55 E. David, ‘La Responsabilité de l’État pour Absence de Coopération’, in Ascensio, Decaux, Pellet (eds),
supra note 49, at 129.
56 Kushen and Harris, ‘Surrender of Fugitives by the United States to the War Crimes Tribunals for
Yugoslavia and Rwanda’, supra note 7, at 511. For example, the Portuguese law on cooperation with
the ICTY and the ICTR states that a request for arrest and surrender can only be refused if the warrants
are not certified and signed by a judge, if the facts do not fall within the territorial and temporal
competence of the Court, or if a judge determines that the person arrested is not the person wanted by
the Tribunal (Article 10, Law no. 102/2001, of August 25).
57 Article 1(2).
58 For a discussion and critique of the US procedural rules on extradition, see M. Coombs, supra note 34, at
178.
59 Article 6(7) of the United Nations (International Tribunal) (Former Yugoslavia) Order 1996 states:
‘Nothing in this Order shall be construed as requiring a competent court to be satisfied that there is
evidence sufficient to warrant the trial of an accused person by the International Tribunal.’
516 JICJ 1 (2003), 502–516
6. Conclusions
In sum, the Agreements, while being certainly a positive step in the construction of
international criminal law, still lend themselves to various objections.
First, they were not legally needed.
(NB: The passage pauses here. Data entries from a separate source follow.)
Fatty acid biosynthesis, initiation (module M00082, complete in this genome)
1. Acetyl-CoA => Malonyl-CoA. ATP + Acetyl-CoA + HCO3- <=> ADP + Orthophosphate + Malonyl-CoA (R00742, EC 6.4.1.2). Catalysed by acetyl-CoA carboxylase, biotin carboxylase subunit: accC (Pan110_04020); acetyl-CoA carboxylase carboxyl transferase subunit alpha: accA (Pan110_21080); acetyl-CoA carboxylase carboxyl transferase subunit beta: accD (Pan110_24590); acetyl-CoA carboxylase biotin carboxyl carrier protein: accB (Pan110_04010).
2. Malonyl-CoA => Malonyl-[acyl-carrier protein]. Malonyl-CoA + Acyl-carrier protein <=> CoA + Malonyl-[acyl-carrier protein] (R01626, EC 2.3.1.39). Catalysed by [acyl-carrier-protein] S-malonyltransferase: fabD (Pan110_12140).
3. From the substrate of step 1: Acetyl-CoA => Acetyl-[acyl-carrier protein]. Reaction R01624. No gene of this genome is placed on this step.
4. Acetyl-[acyl-carrier protein] + Malonyl-[acyl-carrier protein] => Acetoacetyl-[acp]. Reaction R04355 (fabF_1, fabF_2, fabF_3, fabF_4, fabF_5, fabF_6), as in step 1 of module M00083.
  Alternative to steps 3-4: Acetyl-CoA + Malonyl-[acyl-carrier protein] => Acetoacetyl-[acp]. Acetyl-CoA + Malonyl-[acyl-carrier protein] <=> Acetoacetyl-[acp] + CoA + CO2 (R10707, EC 2.3.1.180). Catalysed by 3-oxoacyl-[acyl-carrier-protein] synthase III: fabH_2 (Pan110_20140), Pan110_57580.

Further reactions
  3-Oxohexanoyl-CoA <=> Butanoyl-CoA + Acetyl-CoA. Acetyl-CoA + Butanoyl-CoA <=> CoA + 3-Oxohexanoyl-CoA (R01177, EC 2.3.1.9). Catalysed by acetyl-CoA C-acetyltransferase: thlA (Pan110_35120).
  Acetoacetyl-CoA <=> Acetyl-CoA. 2 Acetyl-CoA <=> CoA + Acetoacetyl-CoA (R00238, EC 2.3.1.9). Catalysed by acetyl-CoA C-acetyltransferase: thlA.
  Hexadecanoic acid => Palmitoyl-CoA. ATP + Hexadecanoic acid + CoA <=> AMP + Palmitoyl-CoA + Diphosphate (R01280, EC 6.2.1.3). Catalysed by long-chain-fatty-acid---CoA ligase: lcfB_2 (Pan110_51920).
  Hexadecanoyl-[acp] => 3-Oxostearoyl-[acp]. Hexadecanoyl-[acp] + Malonyl-[acyl-carrier protein] <=> 3-Oxostearoyl-[acp] + Acyl-carrier protein + CO2 (R07762, EC 2.3.1.179). Catalysed by 3-oxoacyl-[acyl-carrier-protein] synthase II: fabF_1, fabF_2, fabF_3, fabF_4, fabF_5, fabF_6.
  3-Oxostearoyl-[acp] => (3R)-3-Hydroxyoctadecanoyl-[acyl-carrier protein]. 3-Oxostearoyl-[acp] + NADPH + H+ <=> (3R)-3-Hydroxyoctadecanoyl-[acyl-carrier protein] + NADP+ (R07763, EC 1.1.1.100). Catalysed by 3-oxoacyl-[acyl-carrier protein] reductase: fabG_1, fabG_4, fabG_5, fabG_10.
  (3R)-3-Hydroxyoctadecanoyl-[acyl-carrier protein] => (2E)-Octadecenoyl-[acp]. (3R)-3-Hydroxyoctadecanoyl-[acyl-carrier protein] <=> (2E)-Octadecenoyl-[acp] + H2O (R07764, EC 2.3.1.-, 4.2.1.-). Catalysed by 3-hydroxyacyl-[acyl-carrier-protein] dehydratase: fabZ_1, fabZ_2, fabZ_3, fabZ_4, fabZ_5.
  (2E)-Octadecenoyl-[acp] => Octadecanoyl-[acyl-carrier protein]. (2E)-Octadecenoyl-[acp] + NADH + H+ <=> Octadecanoyl-[acyl-carrier protein] + NAD+ (R07765, EC 1.3.1.9). Catalysed by enoyl-[acyl-carrier protein] reductase I: fabI_1, fabI_2.

Modules complete in this genome
  beta-Oxidation, acyl-CoA synthesis (M00086)
  Fatty acid biosynthesis, initiation (M00082)
  Fatty acid biosynthesis, elongation (M00083)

It was seen that from the point of view of UN law,
the conclusion of the Agreements was not necessary in order to pursue the activities of
the Tribunals, as there were already sufficient legal bases for requiring any of the UN
Member States to fulfil their obligations.60 Only if such bases were not sufficient could
one conceive of the need to conclude agreements dealing with legal assistance.61 From
the point of view of US law, after Ntakirutimana v. Reno it is clear that the Agreements
were not necessary.
Secondly, the Agreements only cover surrender of suspects, leaving other forms of
US cooperation with the Tribunals unregulated.
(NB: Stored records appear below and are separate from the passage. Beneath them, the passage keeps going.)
36. long-chain-fatty-acid-CoA ligase (heneicosanoic acid) (MAR00309), EC 6.2.1.3
   ATP + CoA + heneicosanoic acid → AMP + heneicosanoyl-CoA + PPi  (cytosol)
   Genes: ACSL4 or ACSBG1 or ACSL3 or ACSBG2 or SLC27A2 or ACSL1 or ACSL6 or ACSL5

37. long-chain-fatty-acid-CoA ligase (behenic acid) (MAR00313), EC 6.2.1.3
   ATP + behenic acid + CoA → AMP + docosanoyl-CoA + PPi  (cytosol)
   Genes: ACSL4 or ACSBG1 or ACSL3 or ACSBG2 or SLC27A2 or ACSL1 or ACSL6 or ACSL5

38. long-chain-fatty-acid-CoA ligase (cis-erucic acid) (MAR00319), EC 6.2.1.3
   ATP + cis-erucic acid + CoA → (13Z)-docosenoyl-CoA + AMP + PPi  (cytosol)
   Genes: ACSL4 or ACSBG1 or ACSL3 or ACSBG2 or SLC27A2 or ACSL1 or ACSL6 or ACSL5

39. long-chain-fatty-acid-CoA ligase (cis-cetoleic acid) (MAR00323), EC 6.2.1.3
   ATP + cis-cetoleic acid + CoA → (11Z)-docosenoyl-CoA + AMP + PPi  (cytosol)
   Genes: ACSL4 or ACSBG1 or ACSL3 or ACSBG2 or SLC27A2 or ACSL1 or ACSL6 or ACSL5

40. long-chain-fatty-acid-CoA ligase (tricosanoic acid) (MAR00327), EC 6.2.1.3
   ATP + CoA + tricosanoic acid → AMP + PPi + tricosanoyl-CoA  (cytosol)
   Genes: ACSL4 or ACSBG1 or ACSL3 or ACSBG2 or SLC27A2 or ACSL1 or ACSL6 or ACSL5

41. long-chain-fatty-acid-CoA ligase (lignocerate) (MAR00331), EC 6.2.1.3
   ATP + CoA + lignocerate → AMP + PPi + tetracosanoyl-CoA  (cytosol)
   Genes: ACSL4 or ACSBG1 or ACSL3 or ACSBG2 or SLC27A2 or ACSL1 or ACSL6 or ACSL5

42. long-chain-fatty-acid-CoA ligase (nervonic acid) (MAR00337), EC 6.2.1.3
   ATP + CoA + nervonic acid → (15Z)-tetracosenoyl-CoA + AMP + PPi  (cytosol)
   Genes: ACSL4 or ACSBG1 or ACSL3 or ACSBG2 or SLC27A2 or ACSL1 or ACSL6 or ACSL5

43. long-chain-fatty-acid-CoA ligase (cerotic acid) (MAR00341), EC 6.2.1.3
   ATP + cerotic acid + CoA → AMP + hexacosanoyl-CoA + PPi  (cytosol)
   Genes: ACSL4 or ACSBG1 or ACSL3 or ACSBG2 or SLC27A2 or ACSL1 or ACSL6 or ACSL5

44. long-chain-fatty-acid-CoA ligase (ximenic acid) (MAR00345), EC 6.2.1.3
   ATP + CoA + ximenic acid → AMP + hexacosenoyl-CoA + PPi  (cytosol)
   Genes: ACSL4 or ACSBG1 or ACSL3 or ACSBG2 or SLC27A2 or ACSL1 or ACSL6 or ACSL5

45. long-chain-fatty-acid-CoA ligase (linolenate) (MAR00349), EC 6.2.1.3
   ATP + CoA + linolenate → AMP + linolenoyl-CoA + PPi  (cytosol)
   Genes: ACSL4 or ACSBG1 or ACSL3 or ACSBG2 or SLC27A2 or ACSL1 or ACSL6 or ACSL5

46. long-chain-fatty-acid-CoA ligase (stearidonic acid) (MAR00353), EC 6.2.1.3
   ATP + CoA + stearidonic acid → (6Z,9Z,12Z,15Z)-octadecatetraenoyl-CoA + AMP + PPi  (cytosol)
   Genes: ACSL4 or ACSBG1 or ACSL3 or ACSBG2 or SLC27A2 or ACSL1 or ACSL6 or ACSL5

47. long-chain-fatty-acid-CoA ligase (omega-3-arachidonic acid) (MAR00357), EC 6.2.1.3
   ATP + CoA + omega-3-arachidonic acid → (8Z,11Z,14Z,17Z)-eicosatetraenoyl-CoA + AMP + PPi  (cytosol)
   Genes: ACSL4 or ACSBG1 or ACSL3 or ACSBG2 or SLC27A2 or ACSL1 or ACSL6 or ACSL5

48. long-chain-fatty-acid-CoA ligase (EPA) (MAR00361), EC 6.2.1.3
   ATP + CoA + EPA → (5Z,8Z,11Z,14Z,17Z)-eicosapentaenoyl-CoA + AMP + PPi  (cytosol)
   Genes: ACSL4 or ACSBG1 or ACSL3 or ACSBG2 or SLC27A2 or ACSL1 or ACSL6 or ACSL5
   Evidence: PMID 10479480, 9784915, 10479480, 9784915

49. long-chain-fatty-acid-CoA ligase (DPA) (MAR00365), EC 6.2.1.3
   ATP + CoA + DPA → (7Z,10Z,13Z,16Z,19Z)-docosapentaenoyl-CoA + AMP + PPi  (cytosol)
   Genes: ACSL4 or ACSBG1 or ACSL3 or ACSBG2 or SLC27A2 or ACSL1 or ACSL6 or ACSL5

50. long-chain-fatty-acid-CoA ligase ((9Z,12Z,15Z,18Z,21Z)-TPA) (MAR00369), EC 6.2.1.3
   (9Z,12Z,15Z,18Z,21Z)-TPA + ATP + CoA → (9Z,12Z,15Z,18Z,21Z)-tetracosapentaenoyl-CoA + AMP + PPi  (cytosol)
   Genes: ACSL4 or ACSBG1 or ACSL3 or ACSBG2 or SLC27A2 or ACSL1 or ACSL6 or ACSL5

51. long-chain-fatty-acid-CoA ligase ((6Z,9Z,12Z,15Z,18Z,21Z)-THA) (MAR00373), EC 6.2.1.3
   (6Z,9Z,12Z,15Z,18Z,21Z)-THA + ATP + CoA → (6Z,9Z,12Z,15Z,18Z,21Z)-tetracosahexaenoyl-CoA + AMP + PPi  (cytosol)
   Genes: ACSL4 or ACSBG1 or ACSL3 or ACSBG2 or SLC27A2 or ACSL1 or ACSL6 or ACSL5
   Evidence: PMID 9784915, 9784915

52. long-chain-fatty-acid-CoA ligase (DHA) (MAR00377), EC 6.2.1.3
   ATP + CoA + DHA → (4Z,7Z,10Z,13Z,16Z,19Z)-docosahexaenoyl-CoA + AMP + PPi  (cytosol)
   Genes: ACSL4 or ACSBG1 or ACSL3 or ACSBG2 or SLC27A2 or ACSL1 or ACSL6 or ACSL5

53. long-chain-fatty-acid-CoA ligase ((11Z,14Z,17Z)-eicosatrienoic acid) (MAR00381), EC 6.2.1.3
   (11Z,14Z,17Z)-eicosatrienoic acid + ATP + CoA → (11Z,14Z,17Z)-eicosatrienoyl-CoA + AMP + PPi  (cytosol)
   Genes: ACSL4 or ACSBG1 or ACSL3 or ACSBG2 or SLC27A2 or ACSL1 or ACSL6 or ACSL5

54. long-chain-fatty-acid-CoA ligase (13,16,19-docosatrienoic acid) (MAR00385), EC 6.2.1.3
   13,16,19-docosatrienoic acid + ATP + CoA → 13,16,19-docosatrienoyl-CoA + AMP + PPi  (cytosol)
   Genes: ACSL4 or ACSBG1 or ACSL3 or ACSBG2 or SLC27A2 or ACSL1 or ACSL6 or ACSL5

55. long-chain-fatty-acid-CoA ligase (10,13,16,19-docosatetraenoic acid) (MAR00389), EC 6.2.1.3
   10,13,16,19-docosatetraenoic acid + ATP + CoA → 10,13,16,19-docosatetraenoyl-CoA + AMP + PPi  (cytosol)
   Genes: ACSL4 or ACSBG1 or ACSL3 or ACSBG2 or SLC27A2 or ACSL1 or ACSL6 or ACSL5

56. long-chain-fatty-acid-CoA ligase (12,15,18,21-tetracosatetraenoic acid) (MAR00393), EC 6.2.1.3
   12,15,18,21-tetracosatetraenoic acid + ATP + CoA → 12,15,18,21-tetracosatetraenoyl-CoA + AMP + PPi  (cytosol)
   Genes: ACSL4 or ACSBG1 or ACSL3 or ACSBG2 or SLC27A2 or ACSL1 or ACSL6 or ACSL5

57. long-chain-fatty-acid-CoA ligase (linoleate) (MAR00397), EC 6.2.1.3
   ATP + CoA + linoleate → AMP + linoleoyl-CoA + PPi  (cytosol)
   Genes: ACSL4 or ACSBG1 or ACSL3 or ACSBG2 or SLC27A2 or ACSL1 or ACSL6 or ACSL5
   Evidence: PMID 8584017

58. long-chain-fatty-acid-CoA ligase (gamma-linolenate) (MAR00401), EC 6.2.1.3
   ATP + CoA + gamma-linolenate → AMP + gamma-linolenoyl-CoA + PPi  (cytosol)
   Genes: ACSL4 or ACSBG1 or ACSL3 or ACSBG2 or SLC27A2 or ACSL1 or ACSL6 or ACSL5
   Evidence: PMID 8584017

59. long-chain-fatty-acid-CoA ligase (dihomo-gamma-linolenate) (MAR00405), EC 6.2.1.3
   ATP + CoA + dihomo-gamma-linolenate → AMP + dihomo-gamma-linolenoyl-CoA + PPi  (cytosol)
   Genes: ACSL4 or ACSBG1 or ACSL3 or ACSBG2 or SLC27A2 or ACSL1 or ACSL6 or ACSL5

60. Arachidonate:CoA ligase (AMP-forming) (MAR00409), EC 6.2.1.3
   arachidonate + ATP + CoA → AMP + arachidonoyl-CoA + PPi  (cytosol)
   Genes: ACSL4 or ACSBG1 or ACSL3 or ACSBG2 or SLC27A2 or ACSL1 or ACSL6 or ACSL5
   Evidence: PMID 8584017, 12525535, 11889465

61. long-chain-fatty-acid-CoA ligase (adrenic acid) (MAR00413), EC 6.2.1.3
   adrenic acid + ATP + CoA → (7Z,10Z,13Z,16Z)-docosatetraenoyl-CoA + AMP + PPi  (cytosol)
   Genes: ACSL4 or ACSBG1 or ACSL3 or ACSBG2 or SLC27A2 or ACSL1 or ACSL6 or ACSL5

62. long-chain-fatty-acid-CoA ligase ((9Z,12Z,15Z,18Z)-TTA) (MAR00417), EC 6.2.1.3
   (9Z,12Z,15Z,18Z)-TTA + ATP + CoA → (9Z,12Z,15Z,18Z)-tetracosatetraenoyl-CoA + AMP + PPi  (cytosol)
   Genes: ACSL4 or ACSBG1 or ACSL3 or ACSBG2 or SLC27A2 or ACSL1 or ACSL6 or ACSL5

63. long-chain-fatty-acid-CoA ligase ((6Z,9Z,12Z,15Z,18Z)-TPA) (MAR00421), EC 6.2.1.3
   (6Z,9Z,12Z,15Z,18Z)-TPA + ATP + CoA → (6Z,9Z,12Z,15Z,18Z)-tetracosapentaenoyl-CoA + AMP + PPi  (cytosol)
   Genes: ACSL4 or ACSBG1 or ACSL3 or ACSBG2 or SLC27A2 or ACSL1 or ACSL6 or ACSL5
   Evidence: PMID 10479480, 9784915, 10479480, 9784915

64. long-chain-fatty-acid-CoA ligase ((4Z,7Z,10Z,13Z,16Z)-DPA) (MAR00425), EC 6.2.1.3
   (4Z,7Z,10Z,13Z,16Z)-DPA + ATP + CoA → (4Z,7Z,10Z,13Z,16Z)-docosapentaenoyl-CoA + AMP + PPi  (cytosol)
   Genes: ACSL4 or ACSBG1 or ACSL3 or ACSBG2 or SLC27A2 or ACSL1 or ACSL6 or ACSL5

65. long-chain-fatty-acid-CoA ligase ((11Z,14Z)-eicosadienoic acid) (MAR00429), EC 6.2.1.3
   (11Z,14Z)-eicosadienoic acid + ATP + CoA → (11Z,14Z)-eicosadienoyl-CoA + AMP + PPi  (cytosol)
   Genes: ACSL4 or ACSBG1 or ACSL3 or ACSBG2 or SLC27A2 or ACSL1 or ACSL6 or ACSL5

66. long-chain-fatty-acid-CoA ligase ((13Z,16Z)-docosadienoic acid) (MAR00433), EC 6.2.1.3
   (13Z,16Z)-docosadienoic acid + ATP + CoA → (13Z,16Z)-docosadienoyl-CoA + AMP + PPi  (cytosol)
   Genes: ACSL4 or ACSBG1 or ACSL3 or ACSBG2 or SLC27A2 or ACSL1 or ACSL6 or ACSL5

67. long-chain-fatty-acid-CoA ligase (10,13,16-docosatriynoic acid) (MAR00437), EC 6.2.1.3
   (10Z,13Z,16Z)-docosatrienoic acid + ATP + CoA → 10,13,16-docosatrienoyl-CoA + AMP + PPi  (cytosol)
   Genes: ACSL4 or ACSBG1 or ACSL3 or ACSBG2 or SLC27A2 or ACSL1 or ACSL6 or ACSL5

Genes: ACSM3, ACSM2B, ACSM1, ACSM5, ACSM2A, ACSM4, ACSL4, ACSBG1, ACSL3, ACSBG2, SLC27A2, ACSL1, ACSL6, ACSL5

Thirdly, in providing for the ‘probable cause’ requirement, the Agreements may
create legal obstacles to the timely fulfilment by the US of the obligation to fully
cooperate with the Tribunals. If US courts find no ‘probable cause’, cooperation will
not take place; in any case, the litigation of the issue may unduly delay a surrender.
Therefore, the ‘probable cause’ requirement runs counter to the obligation to provide
unconditioned and timely cooperation.